The room pulls silent around is. Squeezes us in its fist.

I peer over the cushion at Aeron; he watches me with the eyes of a hunter. His chest falls and rises in breathless panic.

“You can say the word,” I tell him. “It doesn’t change anything between us.”

He doesn’t say it. Instead, it hangs there like the slithering knot of sounds that it is, and I turn it over in my mouth, taste the fear in it.

“Aeron.” I swallow. “Is there absolutely no chance your dad survived?”

“She. Buried. Him,” he says through his teeth.

“But did you see that part? I know this is hard…I’m sorry.”

“I saw her drag his body into the woods, and she came back covered in dirt. The police investigated when she reported him missing a while later. They found nothing and suspected he was dead.” He exhales slowly. “There was a plastic bag on his head, but I know it was still him. I saw.”

I breathe with him. Try to calm myself. “Okay. Okay.”

“The guy in that photograph looks nothing like my dad, Leo.”

“But he looks like you.” My heartbeat skitters. “And he looks like Ash. That’s who they wanted the sample from. Did your mother have siblings?”

“No.” He gives a jerk of a shrug. “Not that I knew of. She had parents, but we hardly ever saw them…it was all f*cked up. I don’t know.”

He does feel powerless. He knows how to shape the future, but he’s helpless to manipulate the past.

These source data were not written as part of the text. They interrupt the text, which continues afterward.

PAK1
Homo sapiens, Harmonizome dataset NURSA Protein-Protein Interactions

p21 protein (Cdc42/Rac)-activated kinase 1. This gene encodes a family member of serine/threonine p21-activating kinases, known as PAK proteins. These proteins are critical effectors that link RhoGTPases to cytoskeleton reorganization and nuclear signaling, and they serve as targets for the small GTP binding proteins Cdc42 and Rac. This specific family member regulates cell motility and morphology. Alternatively spliced transcript variants encoding different isoforms have been found for this gene. [provided by RefSeq, Apr 2010] (NCBI Entrez Gene Database, 5058)

Link: http://www.ncbi.nlm.nih.gov/gene/5058
Set type: interacting protein
Association: protein-protein associations by co-occurrence of proteins in complexes recovered using IP-MS
Measurement: protein complex by immuno-precipitation followed by mass spectrometry

Genes (5):
- ARHGEF6 (Rac/Cdc42 guanine nucleotide exchange factor 6)
- ARHGEF7 (Rho guanine nucleotide exchange factor 7)
- GIT1 (GIT ArfGAP 1)
- GIT2 (GIT ArfGAP 2)
- PAK2 (p21 (RAC1) activated kinase 2)
USP18, KIF3C, PKN2, RNF7, ZEB2, TRPM4, MTLN, DNAJC5, GEMIN5, BBIP1, TNKS2, SATB1, SLC2A11, NECAB3, KNCN, CCDC141, RFLNA, SLC4A2, HAUS5, REL, ZNF830, TDRD5, NDUFV2, HPD, CXXC1,
RGS16, RFFL, FMO3, ARF5, CDC37L1, GPR20, LRRC36, MC1R, MPZ, RBBP8, TMEM175, SH3TC1, ZNF532, NR1I3, RRS1, MTMR3, HEBP2, KCNS1, MAFG, TTC5, VWA5A, MIMS2, NRBP2, STUM, ZNF460,
ZNF143, ICAM5, UBE2Q2P16, YBX2, EEF1AKMT2, AAMP, CEP164, MEOX1, RSPRY1, GABRG3, RGS14, YKT6, NUFIP1, ZNF497, PPAN, BAG4, LOC112694756, SDHAF2, SMARCD2, TMED8, PTPRD, POLM, ABCA7, VSIG10, EDA2R,
NCALD, RPL22L1, RPS13, MYH10, C8orf44, MIOS, PRXL2B, FJX1, BAIAP3, GLRX, TBC1D20, ZBTB44, SPIN3, RUNDC3B, MAP3K10, FHL3, TAF11, LRRN1, WWC1, RECQL4, PNO1, GLO1, KLHL29, DENND2B, ZNF778,
PDAP1, ZNF680, TRIM6-TRIM34, METTL23, PDSS1, GRK6, ADGRL1, DNAJC30, PLAC9, CARHSP1, CCNG2, SCN5A, HMSD, HNRNPUL2-BSCL2, MAGIX, NKG7, PPP1R3B, HELB, SMO, ZNF454, CACNG4, SHOC2, ADCY6, LRP8, RAD50,
FOXP1, LRAT, ASB16, KCTD19, SNRPD1, RAP1GDS1, NTF3, ZBTB35, IFT43, NANS, B4GALT4, RALGDS, UBE2D1, FAM234A, OAS2, LPCAT3, MMP14, TYMS, RAD23A, RELT, HUWE1, SIN3A, FEZ2, RPS6KL1, CD83,
CSF2RA, STRADB, SERPINC1, PTPRO, GXYLT2, PCNT, RALBP1, KRTCAP2, NELFA, DGLUCY, SLC8A1, FAM111B, ZNF219, WBP2NL, ZDHHC21, MAP6D1, TMIGD2, B4GAT1, KCTD8, DDHD1, U2AF2, CYTH2, METAP1, DPY19L1, DZIP1L,
DRC3, ZNF566, ERI3, TRAPPC11, EBI3, ZC3H18, PSAP, SLC35B2, BICDL1, SESN2, VPS33B, TBC1D15, NUDT10, ZNF266, ALDH4A1, CCT6A, CRKL, VCF2, GRHL2, TAB1, FAS, ITGB1, TP53BP2, NDUFB10, AMPH,
SEPTIN7, RILP, METAP1D, CFAP299, PLEKHG5, PEDS1-UBE2V1, STARD6, TRAPPC2L, CKS2, SLC12A6, EBF4, KPNA1, BCL9, CFH, S100A4, DLX4, ADSS1, ATP5F1A, SYNGR2, OARD1, RRP1, CYSTM1, ZCCHC24, SP100, FANCE,
SLCO5A1, PPP1R14A, C2CD4B, PPP2R2A, FAM220A, ADAM23, SYNC, TOMM20L, KDM2B, CSF1, DDX53, CFAP53, MRPL52, CCDC62, VPS37C, PRR19, TP53TG5, ETV1, PRDM15, USP13, BRD10, GH1, ATP6V1C1, SYNGR3, BIN1,
COA5, CHMP2A, ACOT8, PSMD6, SKAP1, SELENOT, CPQ, ARHGAP11A, CCDC148, CARMIL1, RAB1A, TSPAN11, KLF16, COL9A2, KIAA0040, C11orf21, ARID5B, SOX7, SMIM22, GLMN, SRY, CSNK2A2, ZSCAN18, ACAD10, ZNF793,
DLX5, NSMCE4A, ALG10B, MCOLN1, ID3, SLC9B2, U2SURP, SLC38A4, FAT2, IL6R, RNASEH2A, TMEM272, BAAT, TRIAP1, PMP22, NAPEPLD, CDC73, LAPTM4A, RAB33B, PHF13, PIGQ, ZNF547, ASB2, HLX, JAGN1,
ZNF141, ZBED10P, TGOLN2, TERF1, CTNNA2, C14orf93, ZYX, GCA, GIPC2, CTBP1, ENKD1, FERRY3, CBLN3, CDR2L, RAB6C, STAU2, RFX1, SIDT1, FCHSD1, C1orf53, RSL24D1, ARL14EP, AGPAT4, TEX19, ENPP4,
COPG2, C1D, KCNN3, CNTROB, SEC14L4, C15orf61, ARHGAP6, SMARCA5, TATDN2, TXNL4A, ETV3, KCNJ3, RBM4, NAPB, GABRB2, VAMP8, LSP1, SLC36A1, FBXO22, HMGA2, PPFIBP1, FAAP100, HOMEZ, CDC14B, CMSS1,
XRRA1, RASSF10, AK6, TMEM169, LZTS1, ETFA, SYNE4, PABPC1L, RAVER1, CLDN9, IGSF9B, VPS16, WDR43, HOXD3, DGKH, PLBD1, ZNF660, FAM78A, FZD2, CLEC2B, MMP24, TTPA, PIM2, BBS12, DARS2,
Organism: Homo sapiens
Source: Alliance of Genome Resources disease annotations
Evidence codes: IAGP association of genotype and phenotype

Associated genes (1):
- NEFL (neurofilament light chain): implicated, IAGP

Disease: Charcot-Marie-Tooth disease type 1F
A Charcot-Marie-Tooth disease type 1 that has material basis in mutation in the NEFL gene.
Identifier: DOID:0110149
Synonyms: Charcot-Marie-Tooth disease, demyelinating, type 1F; Charcot-Marie-Tooth neuropathy, type 1F; CMT 1F; CMT1F
Parent terms: is a Charcot-Marie-Tooth disease type 1; is a autosomal dominant disease; is a autosomal recessive disease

“If the second guy on the pictures is Blood Honey, then he’s related to you. That, or he’s made an effort to look like you. He wasn’t at the airport by chance. And the email…well. We don’t know about that. But there have been no more murders.” I run my tongue along the sharp edge of my canine tooth. “He could’ve easily left for Russia.”

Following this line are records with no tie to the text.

Set: PMC8462373-peerj-09-12197-s001.docx-2-Up-regulated Hub Genes N 19
Species: Homo sapiens
Database: Enrichr library Rummagene signatures
Study: PMC8462373
Set type: gene sets mined from supplementary tables of open-access papers
Resource: https://rummagene.com/

Labelled up (19):
- ASPM (assembly factor for spindle microtubules)
- AURKA (aurora kinase A)
- CCNB2 (cyclin B2)
- CDK1 (cyclin dependent kinase 1)
- CDKN3 (cyclin dependent kinase inhibitor 3)
- CENPF (centromere protein F)
- DLGAP5 (DLG associated protein 5)
- DTL (denticleless E3 ubiquitin protein ligase adapter)
- ECT2 (epithelial cell transforming 2)
- FOXM1 (forkhead box M1)
- GINS1 (GINS complex subunit 1)
- KIF20A (kinesin family member 20A)
- KPNA2 (karyopherin subunit alpha 2)
- MKI67 (marker of proliferation Ki-67)
- NCAPG (non-SMC condensin I complex subunit G)
- NUSAP1 (nucleolar and spindle associated protein 1)
- PRC1 (protein regulator of cytokinesis 1)
- TOP2A (DNA topoisomerase II alpha)
- TPX2 (TPX2 microtubule nucleation factor)
Organism: Danio rerio
Source: FishEnrichr library Phenotype GeneRIF Predicted zscore
Set type: genes predicted for the term from their co-expression with genes already linked to it

Genes (111):
ackr3b, actc2, acvrl1, adgra2, ajuba, amotl2a, angptl2b, bmp10, boc, cav1, ccdc80, cdh2, cdh5, cdon, cemip2, cmlc1, cnn2, col18a1a, col1a1b, creb3l2, crip2, cxcl12b, cyp26b1, dtnba, dusp6,
ednraa, efnb2b, ehd1b, ephb4a, ephb4b, fbn3, fgf3, fgfr2, flncb, foxc1a, foxc1b, frem1b, fzd2, fzd7a, gas6, gata5, gata6, gli2a, gna12a, heg1, hes1, hspb11, hspb7, igf2b, il6st,
ism1, itga5, itga8, itgb1a, jam3b, jdp2b, kank2, kcnh6a, kdr, kdrl, klf6a, krt8, lama5, lamb1a, lfng, lrrc39, ltbp3, mcamb, mdka, mmp14a, mmp14b, mmp2, msna, msrb3, mustn1b,
mvp, myh10, mylk3, myo18ab, myo1cb, net1, nkx2-5, notch1b, notch3, nrarpa, pard6gb, pdgfra, plod1a, plxnb2a.1, popdc2, ppp2r3a, rnf207b, rock2a, s1pr1, sdc2, serpine1, slit3, smad1, sox9a, spry4,
tbx20, tbx5a, tgfb3, tnnt2a, trim63a, trpv4, unc45b, vclb, wls, yap1, zeb1b

Set: proteoglycan biosynthetic process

“And the FBI wondered if I’d go find him, so they gave me a little push.”

“They think you’re in cahoots, somehow. Or at least that you know each other.” I pause. “Because that email seemed to contain a secret.”

“It did.” He fingers the matted scar of his bullet hole absent-mindedly; heat rushes along my inner thighs, tightening swollen flesh. “They just have no evidence.”

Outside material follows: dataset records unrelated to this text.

# pericardial nephrocyte differentiation

Organism: Drosophila melanogaster
Source: Gene Ontology annotations
Aspect: biological process
Evidence codes: IMP mutant phenotype

The process in which a relatively unspecialized cell acquires the specialized structural and/or functional features of a pericardial nephrocyte. A pericardial nephrocyte is an insect renal cell that filters hemolymph and is found with other pericardial nephrocytes in two rows flanking the dorsal vessel. Differentiation includes the processes involved in commitment of a cell to a specific fate and its subsequent development to the mature state.

Genes annotated directly (10):
- dpp (decapentaplegic): involved in, IMP PMID:15286786
- htl (heartless): involved in, IMP PMID:15286786
- Klf15 (Kruppel-like factor 15): involved in, IMP PMID:26301956
- kuz (kuzbanian): involved in, IMP PMID:16713197
- numb (numb): involved in, IMP PMID:16139215
- pnr (pannier): involved in, IMP PMID:12756183; IMP PMID:15286786
- pnt (pointed): involved in, IMP PMID:12756183
- pyr (pyramus): involved in, IMP PMID:19515694
- tin (tinman): involved in, IMP PMID:15286786
- wg (wingless): involved in, IMP PMID:15286786

Identifier: GO:0061320
Parent terms: is a nephrocyte differentiation
Organism: Homo sapiens
Source: Alliance of Genome Resources disease annotations
Evidence codes: IAGP association of genotype and phenotype

Associated genes (1):
- DEAF1 (DEAF1 transcription factor): implicated, IAGP

Disease: Vulto-van Silfout-de Vries syndrome
An autosomal dominant intellectual developmental disorder characterized by delayed psychomotor development, poor expressive speech, and behavioral abnormalities that has material basis in an autosomal dominant mutation of the DEAF1 gene on chromosome 11p15.5.
Identifier: DOID:0070054
Synonyms: autosomal dominant mental retardation 24; autosomal dominant non-syndromic intellectual disability 24; IDDISBAS; intellectual developmental disorder with impaired expressive speech and behavioral abnormalities, with or without seizures; INTELLECTUAL DISABILITY, AUTOSOMAL DOMINANT 24; MRD24
Parent terms: is a autosomal dominant intellectual developmental disorder
COX8A, COXFA4, CPB2-AS1, CPEB4, CPLANE1, CPLANE2, CPM, CPNE1, CPNE4, CPOX, CPPED1, CPSF1, CPSF4, CPVL, CRADD, CRAMP1, CRAT, CRBN, CRCP, CREB3, CREBBP, CREBL2, CREG2, CREM, CRIM1,
CRIM1-DT, CRIPTO, CRISP3, CRISPLD1, CRKL, CRLF1, CRLF3, CRLS1, CROCCP2, CROT, CRPPA, CRTAM, CRTAP, CRTC1, CRTC2, CRTC3, CRY1, CRYBA2, CRYBB2P1, CRYBG1, CRYZ, CRYZL1, CSAD, CSGALNACT1, CSGALNACT1-AS1,
CSNK1A1, CSNK1A1L, CSNK1E, CSNK2B, CSPP1, CSRNP1, CSRNP3, CSRP1, CSRP1-AS1, CSTF1, CSTF2T, CSTF3, CSTF3-DT, CSTPP1, CT62, CTBP2, CTDP1, CTDSP1, CTDSP2, CTHRC1, CTNNA1, CTNNA1-AS1, CTNNAL1, CTNNB1, CTNNBIP1,
CTNNBL1, CTNND1, CTNND2, CTR9, CTSL, CTTNBP2, CTU1, CTXND1, CUEDC1, CUL1, CUL2, CUL4A, CUL7, CUTA, CUX1, CWC15, CWC25, CWC27, CWF19L1, CWF19L2, CWH43, CXADR, CXCL13, CXCL2, CXCL8,
CXCR6, CXXC4, CXXC5, CYB561, CYB561D1, CYB561D2, CYB5A, CYB5B, CYB5D1, CYB5D2, CYBC1, CYC1, CYCS, CYP1B1-AS1, CYP20A1, CYP2W1, CYP3A43, CYP46A1, CYP4F3, CYP4F8, CYP4V2, CYP51A1, CYP7A1, CYREN, CYRIB,
CYTH1, CYTIP, CZIB, CZIB-DT, DAAM1, DAB1-AS1, DAB2, DAB2IP, DAD1, DAGLB, DALRD3, DAP, DAP3, DAPK2, DARS1, DARS2, DAXX, DAZAP1, DBF4, DBF4B, DBI, DBIL5P, DBNL, DBP, DCAF1,
DCAF11, DCAF13, DCAF17, DCAF5, DCAF8, DCAKD, DCDC1, DCDC2, DCLK2, DCLRE1A, DCLRE1B, DCP1A, DCP1B, DCPH1, DCTN2, DCTN4, DCTN5, DCUN1D2, DCUN1D3, DCUN1D4, DCUN1D5, DCXR, DCXR-DT, DDB1, DDHD2,
DDI2, DDIT4, DDX1, DDX10, DDX11, DDX11-AS1, DDX11L17, DDX18, DDX19A, DDX19A-DT, DDX19B, DDX23, DDX25, DDX31, DDX39B, DDX39B-AS1, DDX41, DDX42, DDX46, DDX47, DDX49, DDX50, DDX51, DDX52, DDX55,
DDX56, DDX59, DDX6, DEAF1, DECR1, DEDD, DEDD2, DEFB132, DEGS1, DEGS2, DELE1, DEMA1, DENND1B, DENND2B, DENND4B, DENND4C, DENND6A, DENND6A-DT, DEPDC1B, DEPDC4, DERA, DERL2, DET1, DFFA, DFFB,
DGAT1, DGAT2, DGAT2-DT, DGCR6L, DGCR8, DGKA, DGKE, DGUOK, DHPS, DHRS13, DHRS4-AS1, DHRS7B, DHTKD1, DHX16, DHX29, DHX30, DHX32, DHX33, DHX34, DHX38, DHX40, DHX8, DHX9, DIABLO, DIAPH1,
DICER1, DICER1-AS1, DIDO1, DIMT1, DIP2A, DIP2B, DIP2C, DIPK1A, DIRAS2, DIS3L, DIS3L-AS1, DIS3L2, DISC1, DISP3, DIXDC1, DLAT, DLD, DLEU2, DLG2, DLG5, DLGAP1, DLGAP4, DLL1, DLL3, DLST,
DLX5, DLX6, DMAP1, DMGDH, DMRT2, DMRTA1, DMTF1, DMTF1-AS1, DMXL1, DNAAF1, DNAAF10, DNAAF11, DNAAF19, DNAAF4, DNAAF4-CCPG1, DNAAF5, DNAAF8, DNAH14, DNAH2, DNAH5, DNAH8, DNAI3, DNAI7, DNAJA2, DNAJA2-DT,
DNAJA3, DNAJB1, DNAJB11, DNAJB12, DNAJB14, DNAJB2, DNAJB4, DNAJB6, DNAJB9, DNAJC10, DNAJC11, DNAJC16, DNAJC17, DNAJC19, DNAJC2, DNAJC24, DNAJC25, DNAJC25-GNG10, DNAJC30, DNAJC4, DNAJC5, DNAJC5B, DNAJC6, DNAJC8, DNAJC9-AS1,
DNAL1, DNASE1, DNLZ, DNM1, DNM1L, DNMT1, DNMT3A, DNPEP, DNPEP-AS1, DNTTIP1, DNTTIP2, DOCK3, DOCK4, DOCK5, DOCK9, DOK1, DONSON, DOP1A, DOP1B, DORIP1, DOT1L, DPAGT1, DPF2, DPH1, DPH3,
DPH5, DPH5-DT, DPH6, DPH6-DT, DPH7, DPP3, DPP4, DPP8, DPP9, DPY19L2, DPY19L2P3, DPY19L2P4, DPY19L4, DPY30, DR1, DRAM1, DRAM2, DRAP1, DRC7, DRC8, DRC9, DRD3, DRG1, DRG2, DSCC1,
DSN1, DST, DSTN, DSTYK, DTD1, DTD2, DTNB, DTWD1, DTWD2, DTX3L, DTYMK, DUS1L, DUS2, DUS3L, DUS4L, DUSP1, DUSP11, DUSP14, DUSP16, DUSP19, DUSP4, DUSP6, DUSP7, DYM, DYNC1I2,
DYNC1LI1, DYNC2H1, DYNC2I1, DYNLRB2, DYNLT2, DYNLT2B, DYNLT3, DYRK1A, DYRK4, DZANK1, E2F3, E2F4, E2F6, E2F7, E4F1, EAPP, EARS2, EBAG9, EBLN3P, EBPL, ECD, ECE2, ECH1, ECHDC1, ECT2,
EDC3, EDC4, EDEM2, EDF1, EDRF1, EDRF1-DT, EEA1, EED, EEF1A1, EEF1A1P23, EEF1A1P31, EEF1A2, EEF1AKMT1, EEF1AKMT2, EEF1AKMT3, EEF1B2, EEF1D, EEF1G, EEF2K, EEFSEC, EEIG1, EEIG2, EEPD1, EFCAB11, EFCAB13,
EFCAB14, EFCAB5, EFCAB7, EFHD1, EFL1, EFNA5, EFR3A, EFTUD2, EGLN3, EHD1, EHD3, EHD4, EHF, EHHADH, EHMT1, EHMT2, EI24, EID1, EID2, EID2B, EIF1, EIF1AD, EIF1AY, EIF1B, EIF2A,
EIF2AK2, EIF2B1, EIF2B3, EIF2B4, EIF2B5, EIF2D, EIF2S1, EIF2S2, EIF2S3, EIF3A, EIF3B, EIF3D, EIF3E, EIF3F, EIF3G, EIF3H, EIF3J, EIF3J-DT, EIF3K, EIF3L, EIF4A2, EIF4B, EIF4E, EIF4E2, EIF4E3,
EIF4ENIF1, EIF4G2, EIF4H, EIF5, EIF5A, EIF5B, EIPR1, ELAC1, ELAPOR1, ELAVL2, ELF1, ELF2, ELF5, ELK1, ELK3, ELK4, ELMOD3, ELN, ELOA-AS1, ELOA3D, ELOB, ELOC, ELOF1, ELOVL1, ELOVL2,
ELOVL2-AS1, ELOVL4, ELOVL5, ELOVL7, ELP1, ELP2, ELP3, ELP4, ELP6, ELSPBP1, EMC1, EMC1-AS1, EMC10, EMC3, EMC4, EMC6, EMC7, EMC8, EMG1, EMG1-1, EML2, EML3, EML6, EMSY, EMSY-DT,
EMX1, EN2, EN2-DT, ENAH, ENDOD1, ENDOV, ENO1, ENO3, ENO4, ENOPH1, ENOX1, ENPP3, ENSG00000004866, ENSG00000064489, ENSG00000100101, ENSG00000105793, ENSG00000111780, ENSG00000111850, ENSG00000115239, ENSG00000116652, ENSG00000119812, ENSG00000120709, ENSG00000125695, ENSG00000132204, ENSG00000133961,
ENSG00000139323, ENSG00000140650, ENSG00000141858, ENSG00000141979, ENSG00000144785, ENSG00000145391, ENSG00000158169, ENSG00000159216, ENSG00000159712, ENSG00000162840, ENSG00000163156, ENSG00000164053, ENSG00000166272, ENSG00000167774, ENSG00000168852, ENSG00000169093, ENSG00000170919, ENSG00000174840, ENSG00000176124, ENSG00000176222, ENSG00000176700, ENSG00000176933, ENSG00000177337, ENSG00000178457, ENSG00000179362,
ENSG00000179420, ENSG00000180071, ENSG00000180385, ENSG00000181135, ENSG00000181741, ENSG00000182621, ENSG00000184012, ENSG00000184220, ENSG00000186301, ENSG00000186448, ENSG00000186676, ENSG00000187534, ENSG00000188002, ENSG00000188223, ENSG00000188280, ENSG00000196295, ENSG00000196605, ENSG00000196951, ENSG00000198277, ENSG00000198948, ENSG00000203441, ENSG00000203546, ENSG00000203709, ENSG00000203761, ENSG00000204685,
ENSG00000204709, ENSG00000204860, ENSG00000205794, ENSG00000206090, ENSG00000206120, ENSG00000212961, ENSG00000212978, ENSG00000213297, ENSG00000213443, ENSG00000213594, ENSG00000214369, ENSG00000214439, ENSG00000214546, ENSG00000214826, ENSG00000214869, ENSG00000214900, ENSG00000215110, ENSG00000215154, ENSG00000215158, ENSG00000215447, ENSG00000215492, ENSG00000215878, ENSG00000217643, ENSG00000219159, ENSG00000220804,
ENSG00000223039, ENSG00000223396, ENSG00000223401, ENSG00000223473, ENSG00000223635, ENSG00000223741, ENSG00000223745, ENSG00000224032, ENSG00000224043, ENSG00000224157, ENSG00000224311, ENSG00000224407, ENSG00000224418, ENSG00000224505, ENSG00000224614, ENSG00000224616, ENSG00000224647, ENSG00000224730, ENSG00000224807, ENSG00000224897, ENSG00000225173, ENSG00000225264, ENSG00000225302, ENSG00000225416, ENSG00000225446,
ENSG00000225511, ENSG00000225513, ENSG00000225549, ENSG00000225642, ENSG00000225728, ENSG00000225746, ENSG00000225806, ENSG00000225813, ENSG00000225870, ENSG00000225880, ENSG00000225975, ENSG00000226396, ENSG00000226435, ENSG00000226445, ENSG00000226580, ENSG00000226819, ENSG00000226859, ENSG00000226944, ENSG00000227028, ENSG00000227038, ENSG00000227110, ENSG00000227141, ENSG00000227177, ENSG00000227179, ENSG00000227313,
ENSG00000227540, ENSG00000227589, ENSG00000227702, ENSG00000227775, ENSG00000227803, ENSG00000227953, ENSG00000228043, ENSG00000228098, ENSG00000228144, ENSG00000228175, ENSG00000228274, ENSG00000228288, ENSG00000228293, ENSG00000228323, ENSG00000228327, ENSG00000228624, ENSG00000228737, ENSG00000228782, ENSG00000228791, ENSG00000228801, ENSG00000228839, ENSG00000228903, ENSG00000228956, ENSG00000229068, ENSG00000229204,
ENSG00000229447, ENSG00000229473, ENSG00000229582, ENSG00000229666, ENSG00000229715, ENSG00000229970, ENSG00000230021, ENSG00000230022, ENSG00000230091, ENSG00000230165, ENSG00000230185, ENSG00000230192, ENSG00000230212, ENSG00000230434, ENSG00000230482, ENSG00000230530, ENSG00000230641, ENSG00000230658, ENSG00000231102, ENSG00000231170, ENSG00000231188, ENSG00000231409, ENSG00000231648, ENSG00000231770, ENSG00000231840,
ENSG00000231916, ENSG00000231920, ENSG00000231988, ENSG00000232065, ENSG00000232098, ENSG00000232212, ENSG00000232342, ENSG00000232445, ENSG00000232467, ENSG00000232480, ENSG00000232542, ENSG00000232743, ENSG00000232903, ENSG00000232912, ENSG00000233008, ENSG00000233098, ENSG00000233255, ENSG00000233396, ENSG00000233405, ENSG00000233483, ENSG00000233491, ENSG00000233509, ENSG00000233516, ENSG00000233673, ENSG00000233825,
ENSG00000233868, ENSG00000233891, ENSG00000233937, ENSG00000234076, ENSG00000234350, ENSG00000234773, ENSG00000235050, ENSG00000235151, ENSG00000235354, ENSG00000235559, ENSG00000235595, ENSG00000235945, ENSG00000235957, ENSG00000236021, ENSG00000236445, ENSG00000236474, ENSG00000236514, ENSG00000236519, ENSG00000236527, ENSG00000236643, ENSG00000236677, ENSG00000236816, ENSG00000237138, ENSG00000237163, ENSG00000237170,
ENSG00000237298, ENSG00000237637, ENSG00000237719, ENSG00000237945, ENSG00000238022, ENSG00000238058, ENSG00000238287, ENSG00000238290, ENSG00000239523, ENSG00000239969, ENSG00000240006, ENSG00000240216, ENSG00000240429, ENSG00000240524, ENSG00000240777, ENSG00000240875, ENSG00000241143, ENSG00000242073, ENSG00000243300, ENSG00000243402, ENSG00000243479, ENSG00000243766, ENSG00000244036, ENSG00000244239, ENSG00000244480,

“So…so what do we do now?”

“We stay put. We’re safe here. Even if they decide I’m somehow guilty, they can’t extradite me if they can’t find me.”

“And what about him?” I reach over and cover his fingers with mine, grazing my nails over the faint pink line bisecting his belly. We’re scar petting. I should probably be more worried about this. “We just…we just do nothing?”

“I don’t know, sweetheart.” He caresses my wrist. Squeezes it. “He kills three times in three weeks. Then…nothing. Maybe he realized the FBI had an ID on him, and ran off before they could catch him. Maybe this is all part of something bigger. Or maybe we’re wrong about everything and he’s never going to be caught.”

I have a theory, of course.

I just can’t share it with him until I’m sure.

“You still want to take that shower?” I ask. Our luggage arrived as Gwen left, and clean clothes call to me.

“Only if you promise to spend most of it on your knees.”

I push along his scars in rough patterns; he arches up to my touch, his eyes falling closed. Such therapy. The more I stroke him, the wetter I get. “That can be arranged.”

Feels like we’re on borrowed time. The blows keep coming, the bruises keep baulking, and eventually, the skin of us will break. Until then…I’ll indulge him.

Indulge sounds so much better than love.

***

I can’t remember the last time I did absolutely nothing for days on end. On the island, there’s so little to do, you’re forced to relax and just…be.

We swim a lot—the afternoon finds us around the infinity pool, and in the cooler hours of the morning, we brave the ocean. We laze about on the beach, reading books and drinking cocktails and helping Ash to catch the tiny white sand crabs that scrabble across the dunes. We eat in the island’s restaurant villa, throwing scraps of bread and fish down for the slow-circling rays, and we walk through the ragged clumps of ferns and palms, though none of it takes long. You need ten minutes, if that, to get from one end of the island to the other. There are six of us and maybe eight members of staff—everything is just so quiet.